Die Geheimnisse des Hauses 2078

E. L. Doctorow: Zu seinem 80. Geburtstag erschien ein neuer Roman

  • Reinhard Helling
  • Lesedauer: 3 Min.

Ich bin Homer, der blinde Bruder. Ich habe mein Augenlicht nicht auf einmal verloren, es war, wie im Kino, ein langsames Ausblenden.« Zwei starke Sätze, mit denen E. L. Doctorow seinen neuen Roman »Homer & Langley« beginnt. Der US-Autor, der heute seinen 80. Geburtstag feiert, hat sich zuerst als Lektor für verschiedene Verlage und als Professor für Literatur einen Namen gemacht. Als Verfasser eines beachtlichen Werkes und als kritische Stimme seiner Heimat genießt Edgar Lawrence Doctorow heute großes Ansehen. Bei uns wurde er vor allem durch die verfilmten Romanen »Ragtime« und »Billy Bathgate« bekannt.

Die Geschichte, die wir nun von »Amerikas literarischstem Historiker« (»New York Times«) zu lesen bekommen, basiert logischerweise nicht auf Anschauung. Dafür kommt der Satz »nach allem, was ich höre« ziemlich oft vor. Und wie es Doctorows bewährter Methode entspricht, hat die Geschichte einen wahren Kern – die Geschichte der »Hermits of Harlem«.

Diesen Namen bekamen zwei Brüder – Homer und Langley Collyer – die zu ihrer Zeit in New York Stadtgespräch waren. Der 1881 geborene Homer und sein vier Jahre jüngerer Bruder lebten in den letzten Jahren vor ihrem Tod im März 1947 völlig abgekapselt von der Welt in einer Stadtvilla am oberen Ende der Fifth Avenue, die sie von ihren wohlhabenden Eltern geerbt hatten. Zu Beginn des Jahrhunderts hatte sich hier noch die bessere Gesellschaft getroffen. Aus Geiz und genialem Hochmut legte sich Langley im Laufe der Jahre mit allen Behörden und Versorgungsunternehmen an, sodass die beiden Brüder am Ende ohne Strom, Gas, Wasser und Telefon in ihrem selbst gewählten Gefängnis saßen.
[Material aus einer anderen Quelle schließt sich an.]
# mitotic recombination-dependent replication fork processing

Organism: Bos taurus
Source: Gene Ontology annotations
Aspect: biological process
Evidence codes: IEA electronic annotation

Replication fork processing that includes recombination between DNA near the arrested fork and homologous sequences. Proteins involved in homologous recombination are required for replication restart.

Genes annotated directly (2):
- BRCA2 (BRCA2 DNA repair associated): involved in, IEA
- RAD51 (RAD51 recombinase): involved in, IEA

Identifier: GO:1990426
Synonyms: homologous recombination-dependent replication fork processing; mitotic recombination involved in collapsed replication fork processing; mitotic recombination involved in recovery from replication fork arrest; mitotic recombination involved in recovery from replication fork stalling
Parent terms: is a replication fork processing; is a mitotic DNA replication maintenance of fidelity
- rps3a: (edematous) rps3a<hi1290Tg/hi1290Tg> ZDB-PUB-140531-7; (quality) rps3a<hi1290Tg> ZDB-PUB-060503-2
- wasf2: (inverted) twu34Tg + CRISPR1-wasf2 ZDB-PUB-200506-13
- exosc8: (quality) exosc8<hi3709Tg> ZDB-PUB-060503-2; (quality) exosc8<hi1011Tg> ZDB-PUB-060503-2
- unm_tm96: (quality) unm_tm96<tm96> ZDB-PUB-060503-2; (decreased strength) unm_tm96<tm96/tm96> ZDB-PUB-970210-25; (contractility) unm_tm96<tm96/tm96> ZDB-PUB-970210-25
- plcg1: (quality) plcg1<hi2335Tg> ZDB-PUB-060503-2; (quality) plcg1<hi3479Tg> ZDB-PUB-060503-2; (decreased contractility) plcg1<m582/m582> ZDB-PUB-181130-13; 2 more
- kcng4b: (edematous) kcng4b<sq300Gt/sq300Gt> ZDB-PUB-161013-4; (morphology) kcng4b<waw304/waw304> (AB) ZDB-PUB-240317-11
- ift54: (quality) traf3ip1<tp49d> ZDB-PUB-060503-2; (morphology) traf3ip1<tp49d/tp49d> ZDB-PUB-970210-25
- tbx5a: (morphology) WT + MO4-tbx5a ZDB-PUB-080801-8; (physical object quality) tbx5a<m21/m21> ZDB-PUB-090407-19; (edematous) WT + MO2-tbx5a ZDB-PUB-090407-19; 25 more
- smyd1b: (quality) smyd1b<to241a/to241a> ZDB-PUB-060503-2; (quality) smyd1b<b212/b212> (AB) ZDB-PUB-060503-2; (decreased size) smyd1b<tm123a/tm123a> ZDB-PUB-151107-1; 7 more
- eif3ea: (quality) eif3ea<hi2470Tg> ZDB-PUB-060503-2
- cenpf: (mislocalised laterally) mss5Tg + MO2-cenpf ZDB-PUB-170214-231
- unm_s22: (quality) unm_s22<s22> ZDB-PUB-060503-2
- lmna: (decreased functionality) lmna<bw25/bw25> ZDB-PUB-200125-8; (decreased contractility) WT + MO1-lmna ZDB-PUB-091023-12
- hif1al: (inverted) hif1al<mi600/mi600> ZDB-PUB-160115-4
- pkd1l1: (spatial pattern) pkd1l1<hsc117/hsc117> (AB) ZDB-PUB-230907-67
- mgat1b: (alpha-1,3-mannosylglycoprotein 2-beta-N-acetylglucosaminyltransferase activity decreased process quality) mgat1b<ecu300/ecu300> (AB) ZDB-PUB-240828-6
- tur: (quality) tur<th236b/th236b> ZDB-PUB-060503-2; (quality) tur<tk247/tk247> ZDB-PUB-060503-2
- akt2: (decreased amount) akt2<ihb505/ihb505> ZDB-PUB-170131-5; (decreased amount) akt2<ihb504/ihb504> ZDB-PUB-170131-5
- ctns (cystinosin, lysosomal cystine transporter): (increased size) ctns<sa14661/sa14661> ZDB-PUB-170216-2; (cystine increased amount) ctns<sa14661/sa14661> ZDB-PUB-170216-2
- pals1a: (immature) pals1a<m520/m520> ZDB-PUB-081217-5; (quality) pals1a<m520/m520> (AB) ZDB-PUB-060503-2; (edematous) pals1a<m520/m520> ZDB-PUB-081218-19; 2 more
- unm_s254: (quality) unm_s254<s254> ZDB-PUB-060503-2
- loa: (quality) loa<tu29d/tu29d> ZDB-PUB-060503-2
- cntrob: (edematous) WT + MO1-cntrob ZDB-PUB-180223-1
- washc5: (myofilament sparse) washc5<zf3379/+> ZDB-PUB-200518-12; (myocardium spatial pattern) washc5<zf3379/zf3379> ZDB-PUB-200518-12
- septin15: (edematous) WT + MO2-septin15 ZDB-PUB-140410-21; (edematous) WT + MO1-septin15 ZDB-PUB-140410-21; (absent) WT + MO1-septin15 ZDB-PUB-170328-9; 9 more
- malat1: (absent) malat1<zf3250Tg/zf3250Tg> ZDB-PUB-190507-8
- taf1a: (decreased functionality) taf1a<xu076/xu076> ZDB-PUB-170505-2
- gin: (quality) gin<m47> (SING) ZDB-PUB-060503-2; (quality) gin<m155> (AB) ZDB-PUB-060503-2; (quality) gin<m739> (AB) ZDB-PUB-060503-2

Zweierlei machte sie für die Öffentlichkeit interessant und für die Zeitungen zur Story: Zum einen die Vermutung, dass sie hinter den runtergelassenen Rollläden auf ungeheurem Reichtum saßen, zum anderen das Gerücht, der sehende Bruder habe über alle vier Stockwerke Unmengen an Schrott zu einem gigantischen Labyrinth gestapelt. Die Vermutung war Quatsch, aber das Gerücht stimmte: Bei der Räumung des Hauses trug die Polizei mehr als 100 Tonnen Material heraus – darunter 25 000 Bücher, bergeweise Zeitungen aus drei Jahrzehnten, ein Dutzend Klaviere und sogar eine »Tin Lizzy«, ein Ford T-Modell!

Anders als die Reporter damals interessiert Doctorow nicht, wie die Brüder starben. Er will lieber eine Vorstellung davon geben, wie sie lebten – auf Gedeih und Verderb aneinander gebunden. Dabei nimmt er sich allerlei schriftstellerische Freiheiten und lässt sie beispielsweise weit länger leben als in Wirklichkeit. So aber kann er das Abgleiten der Brüder in die soziale Isolation behutsam entwickeln und dabei gesellschaftliche Entwicklungen und Moden einbauen.

Anfangs war das Haus Nr. 2078 Fifth Avenue/ Ecke 128th Street nämlich ständig voller Menschen: Es kamen einfache Leute von der Straße, die Homer und Langley während der Prohibition zum Tanztee eingeladen hatten. Dazu gesellten sich Gangster, die den allein lebenden Brüdern Prostituierte wie Blumen schicken, Hippies, die das Haus als Basislager genossen, ein japanisch-amerikanisches Ehepaar, das sich als Kurator des Mülls betätigt, orthodoxe Juden, die eine Zuflucht suchen.

Der Roman liest sich von der ersten bis zur letzten Seite großartig und hat glücklicherweise nicht den Impetus einer Messie-Anklage. Besonders faszinierend ist das Kunststück, das E.L. Doctorow wie nebenbei gelingt: Er bringt – zumindest für den Leser – Licht in Homers Welt der Finsternis.

E. L. Doctorow: Homer & Langley. Aus dem Amerikanischen von Gertraude Krueger. Kiepenheuer & Witsch. 224 S., geb., 18,95 €.